Bone took another cheroot out of his jacket pocket, along with a kitchen match, which he scratch-lit on the porch railing; an affectation he acknowledged and enjoyed. "He’s killed four or five guys, I think, in the line of duty. He built a software company from nothing to a ten-million AT buyout in about six years. In his spare time. And I’ll tell you something else…"

He took a long drag on the cheroot, and blew a thin stream of smoke out into the warming afternoon air, irritating O’Dell. "What?"

Bone said, "When we did the transfers on the IPO, I talked to him for ten minutes. While we were doing it, my daughter called on my private line, from school. All upset. She was having a problem with a language credit, and she was afraid they’d hold up her graduation. I mentioned it to him, in passing-just explaining the phone call. This was seven months ago. He remembered me, he remembered Sally’s name, and he remembered the language she was taking."

Bone looked at O’Dell. "You can take him lightly, if you want. I wouldn’t. Especially if you pulled the trigger twice this morning."

"Don’t be absurd," she said. But she looked after Lucas, down by the parking area, just getting into his truck. "Nice shoulders," she said, thinking the comment would irritate just about everybody on the porch.
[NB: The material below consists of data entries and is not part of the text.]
Polyketide sugar unit biosynthesis - Gemella haemolysans
KEGG pathway gha00523
Organism: Gemella haemolysans (Prokaryotes > Bacteria > Bacilli > Gemella)
Only part of this genome's gene assignments is listed here.
Class: Metabolism > Metabolism of terpenoids and polyketides

dTDP-6-deoxy-L-Tal biosynthesis, Glc-1P => dTDP-6-deoxy-L-Tal (module M01022, partly present)
1) D-Glucose 1-phosphate => dTDP-glucose. Reaction R02328. No gene of this genome is placed on this step.
2) dTDP-glucose => dTDP-4-oxo-6-deoxy-D-glucose. dTDP-glucose <=> dTDP-4-oxo-6-deoxy-D-glucose + H2O (R06513, EC 4.2.1.46). Catalysed by dTDP-glucose 4,6-dehydratase: rmlB (NCTC10459_00082).
3) dTDP-4-oxo-6-deoxy-D-glucose <=> dTDP-4-dehydro-beta-L-rhamnose (R06514, EC 5.1.3.13). Catalysed by dTDP-4-dehydrorhamnose 3,5-epimerase: rfbC_1 (NCTC10459_00081), rfbC_2 (NCTC10459_00247).
4) dTDP-4-dehydro-beta-L-rhamnose => dTDP-6-deoxy-beta-L-talose. Reaction R10190 or R02776. No gene of this genome is placed on this step.
One subsystem of EMBL GEMs Nitrospira defluvii, a genome-scale metabolic model of Nitrospira defluvii: 7 reactions and 2 genes.
The model file names no subsystems; reactions are grouped by the subsystem or pathway that their identifiers have in BiGG, VMH, KEGG or MetaCyc.

1. 4 hydroxyphenylacetate 3 monooxygenase FADH2, EC 1.14.14.9
   FADH2 + O2 + 4-Hydroxyphenylacetate -> FAD + H2O + 3-4-Dihydroxyphenylacetate  (cytosol)

2. 3 4 dihydroxyphenylacetate 2 3 dioxygenase, EC 1.13.11.15
   O2 + 3-4-Dihydroxyphenylacetate -> H+ + 2-Hydroxy-5-carboxymethylmuconate-Semialdehyde  (cytosol)
   Genes: WP_041186620.1

3. 4 carboxy 2 hydroxymuconate 6 semialdehyde dehydrogenase, EC 1.2.1.60
   H2O + NAD+ + 2-Hydroxy-5-carboxymethylmuconate-Semialdehyde -> 2 H+ + NADH + 5-Carboxymethyl-2-hydroxymuconate  (cytosol)

4. 5 carboxymethyl 2 hydroxymuconate delta isomerase, EC 5.3.3.10
   5-Carboxymethyl-2-hydroxymuconate -> 5-Carboxy-2-oxohept-3-enedioate  (cytosol)

5. 5 carboxy 2 oxohept 3 enedioate decarboxylation
   H+ + 5-Carboxy-2-oxohept-3-enedioate -> CO2 + 2-Hydroxyhepta-2-4-dienedioate  (cytosol)
   Genes: WP_013249626.1

6. 2hh24dd hydratase
   H2O + 2-Hydroxyhepta-2-4-dienedioate -> 4-Hydroxy-2-ketopimelate  (cytosol)

7. 4h2kpi Lyase, EC 4.1.2.52
   4-Hydroxy-2-ketopimelate -> Pyruvate + Succinic semialdehyde  (cytosol)

Genes: WP_041186620.1, WP_013249626.1

Subsystem: 4 hydroxyphenylacetate catabolism
Targets with a motif in a conserved element (422):
Potri.001G001300, Potri.001G013300, Potri.001G021400, Potri.001G022700, Potri.001G035800, Potri.001G044100, Potri.001G052400, Potri.001G052500, Potri.001G056600, Potri.001G096200, Potri.001G109200, Potri.001G115800, Potri.001G126000, Potri.001G132200, Potri.001G132900, Potri.001G133400, Potri.001G137700, Potri.001G142300, Potri.001G146100, Potri.001G156600, Potri.001G167800, Potri.001G181900, Potri.001G191500, Potri.001G202700, Potri.001G203300,
Potri.001G203500, Potri.001G203800, Potri.001G205400, Potri.001G208700, Potri.001G209800, Potri.001G229800, Potri.001G242700, Potri.001G243000, Potri.001G252600, Potri.001G257000, Potri.001G257800, Potri.001G258900, Potri.001G263400, Potri.001G276200, Potri.001G291200, Potri.001G312900, Potri.001G315000, Potri.001G316000, Potri.001G317300, Potri.001G333100, Potri.001G343100, Potri.001G370900, Potri.001G403400, Potri.001G407100, Potri.001G407300,
Potri.001G410200, Potri.002G013700, Potri.002G014400, Potri.002G015900, Potri.002G018600, Potri.002G030700, Potri.002G036500, Potri.002G039100, Potri.002G069200, Potri.002G081000, Potri.002G081300, Potri.002G084700, Potri.002G086100, Potri.002G104500, Potri.002G122600, Potri.002G128100, Potri.002G137600, Potri.002G138500, Potri.002G164200, Potri.002G173400, Potri.002G243300, Potri.002G254400, Potri.002G258600, Potri.003G003500, Potri.003G033100,
Potri.003G037000, Potri.003G040000, Potri.003G043400, Potri.003G090700, Potri.003G091900, Potri.003G100100, Potri.003G122700, Potri.003G144000, Potri.003G147900, Potri.003G158700, Potri.003G179100, Potri.003G214500, Potri.004G028100, Potri.004G044300, Potri.004G049400, Potri.004G051000, Potri.004G062900, Potri.004G072000, Potri.004G091200, Potri.004G091400, Potri.004G108200, Potri.004G128600, Potri.004G136400, Potri.004G143500, Potri.004G149400,
Potri.004G196800, Potri.004G209600, Potri.004G216200, Potri.004G218600, Potri.004G218800, Potri.005G003400, Potri.005G039500, Potri.005G049200, Potri.005G076900, Potri.005G086000, Potri.005G110300, Potri.005G132300, Potri.005G132500, Potri.005G132700, Potri.005G132800, Potri.005G132900, Potri.005G133100, Potri.005G135000, Potri.005G145500, Potri.005G160200, Potri.005G160500, Potri.005G165200, Potri.005G190100, Potri.005G208900, Potri.005G209000,
Potri.005G223200, Potri.005G226300, Potri.005G237100, Potri.005G254300, Potri.005G259700, Potri.005G259800, Potri.006G000500, Potri.006G005800, Potri.006G017700, Potri.006G035200, Potri.006G040700, Potri.006G042000, Potri.006G044800, Potri.006G050700, Potri.006G052500, Potri.006G053100, Potri.006G073900, Potri.006G083200, Potri.006G084500, Potri.006G090000, Potri.006G091500, Potri.006G091600, Potri.006G102700, Potri.006G104700, Potri.006G122400,
Potri.006G129800, Potri.006G130000, Potri.006G130400, Potri.006G132500, Potri.006G139800, Potri.006G160700, Potri.006G164600, Potri.006G188700, Potri.006G188900, Potri.006G189900, Potri.006G196500, Potri.006G196600, Potri.006G218200, Potri.006G242200, Potri.006G242900, Potri.006G243100, Potri.006G249000, Potri.006G249100, Potri.006G252400, Potri.006G253300, Potri.006G257900, Potri.006G271400, Potri.006G276700, Potri.006G277600, Potri.006G278400,
Potri.006G280200, Potri.007G006400, Potri.007G017500, Potri.007G035200, Potri.007G035900, Potri.007G039700, Potri.007G048900, Potri.007G052200, Potri.007G067800, Potri.007G068400, Potri.007G087700, Potri.007G093800, Potri.007G122000, Potri.007G122500, Potri.007G132900, Potri.008G002600, Potri.008G014800, Potri.008G015400, Potri.008G027800, Potri.008G040200, Potri.008G051900, Potri.008G065500, Potri.008G071300, Potri.008G082000, Potri.008G103300,
Potri.008G110100, Potri.008G116000, Potri.008G126700, Potri.008G127800, Potri.008G135700, Potri.008G139000, Potri.008G145600, Potri.008G152100, Potri.008G154200, Potri.008G154300, Potri.008G171800, Potri.008G175100, Potri.008G185200, Potri.008G189700, Potri.008G191600, Potri.008G207300, Potri.008G208700, Potri.008G210300, Potri.008G216600, Potri.008G217900, Potri.008G222000, Potri.008G223900, Potri.008G224400, Potri.008G224500, Potri.008G224600,
Potri.009G005700, Potri.009G005900, Potri.009G011800, Potri.009G017800, Potri.009G019900, Potri.009G020300, Potri.009G031000, Potri.009G039700, Potri.009G044100, Potri.009G051600, Potri.009G058200, Potri.009G062200, Potri.009G062500, Potri.009G076900, Potri.009G084700, Potri.009G093000, Potri.009G093400, Potri.009G116200, Potri.009G120100, Potri.009G131900, Potri.009G140300, Potri.009G149300, Potri.009G149400, Potri.009G161900, Potri.009G165500,
Potri.010G005600, Potri.010G006300, Potri.010G011800, Potri.010G041400, Potri.010G048600, Potri.010G051200, Potri.010G051300, Potri.010G054700, Potri.010G056500, Potri.010G057300, Potri.010G057500, Potri.010G059200, Potri.010G062400, Potri.010G066800, Potri.010G075000, Potri.010G086800, Potri.010G086900, Potri.010G087500, Potri.010G088300, Potri.010G117800, Potri.010G118100, Potri.010G121300, Potri.010G127700, Potri.010G158900, Potri.010G169100,
Potri.010G184600, Potri.010G189400, Potri.010G192000, Potri.010G197700, Potri.010G203300, Potri.010G211700, Potri.010G218900, Potri.010G228600, Potri.010G230700, Potri.010G246500, Potri.011G015600, Potri.011G032400, Potri.011G047500, Potri.011G053900, Potri.011G066600, Potri.011G069600, Potri.011G072000, Potri.011G078200, Potri.011G086800, Potri.011G113600, Potri.011G113800, Potri.011G167700, Potri.012G007600, Potri.012G021900, Potri.012G031600,
Potri.012G033800, Potri.012G037800, Potri.012G039300, Potri.012G041200, Potri.012G057100, Potri.012G072000, Potri.012G072600, Potri.012G073800, Potri.012G074400, Potri.012G092900, Potri.012G104400, Potri.012G110400, Potri.012G117200, Potri.012G125300, Potri.012G142100, Potri.013G023100, Potri.013G032000, Potri.013G035900, Potri.013G050600, Potri.013G070200, Potri.013G107300, Potri.013G107400, Potri.013G139300, Potri.013G139400, Potri.014G027200,
Potri.014G036400, Potri.014G054700, Potri.014G062000, Potri.014G066200, Potri.014G072700, Potri.014G085400, Potri.014G165600, Potri.014G181300, Potri.014G182600, Potri.014G185400, Potri.014G185700, Potri.014G186600, Potri.014G192900, Potri.015G002700, Potri.015G004000, Potri.015G008800, Potri.015G027100, Potri.015G027600, Potri.015G037200, Potri.015G037800, Potri.015G059600, Potri.015G087700, Potri.015G093400, Potri.015G095700, Potri.015G121500,
Potri.015G147200, Potri.016G002800, Potri.016G006400, Potri.016G117200, Potri.016G121600, Potri.016G133700, Potri.017G014500, Potri.017G014600, Potri.017G022800, Potri.017G037500, Potri.017G046100, Potri.017G046400, Potri.017G060500, Potri.017G078600, Potri.017G095000, Potri.017G095100, Potri.017G133300, Potri.017G154100, Potri.018G008000, Potri.018G025600, Potri.018G027000, Potri.018G028700, Potri.018G031100, Potri.018G032300, Potri.018G039700,
Potri.018G040200, Potri.018G042200, Potri.018G044200, Potri.018G044900, Potri.018G048700, Potri.018G053700, Potri.018G054400, Potri.018G066300, Potri.018G072200, Potri.018G073700, Potri.018G081300, Potri.018G085300, Potri.018G085400, Potri.018G085900, Potri.018G139300, Potri.018G139600, Potri.019G025700, Potri.019G028400, Potri.019G042300, Potri.019G058100, Potri.019G058400, Potri.019G080900, Potri.019G086800, Potri.019G098400, Potri.019G114000,
Potri.019G114200, Potri.T006600, Potri.T006700, Potri.T007000, Potri.T044400, Potri.T063000, Potri.T064700, Potri.T107800, Potri.T111300, Potri.T114500, Potri.T122400, Potri.T140800, Potri.T140900, Potri.T141000, Potri.T141200, Potri.T147300, Potri.T151400, Potri.T154800, Potri.T159800, Potri.T165700, Potri.T168100, Potri.T175600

The truck was very quiet without Sloan: Lucas didn’t need the quiet-in the quiet, his mind would begin to churn, and that would lead…

He wasn’t sure where it would lead.

He was tired, but he needed to be more tired. He needed to be so tired that when he got back home, he could lie down and sleep before the churning began. He put a tape in the tape player, ZZ Top, the Greatest Hits album, and turned it up. Interference. Can’t churn when there’s too much interference.

The killing at the hunting camp was not particularly interesting: one possible motive, the bank merger, was already fairly clear. Others of a more personal nature might pop up later-Kresge was in the process of getting a divorce, so there might be other women. Or his wife might have something to do with it.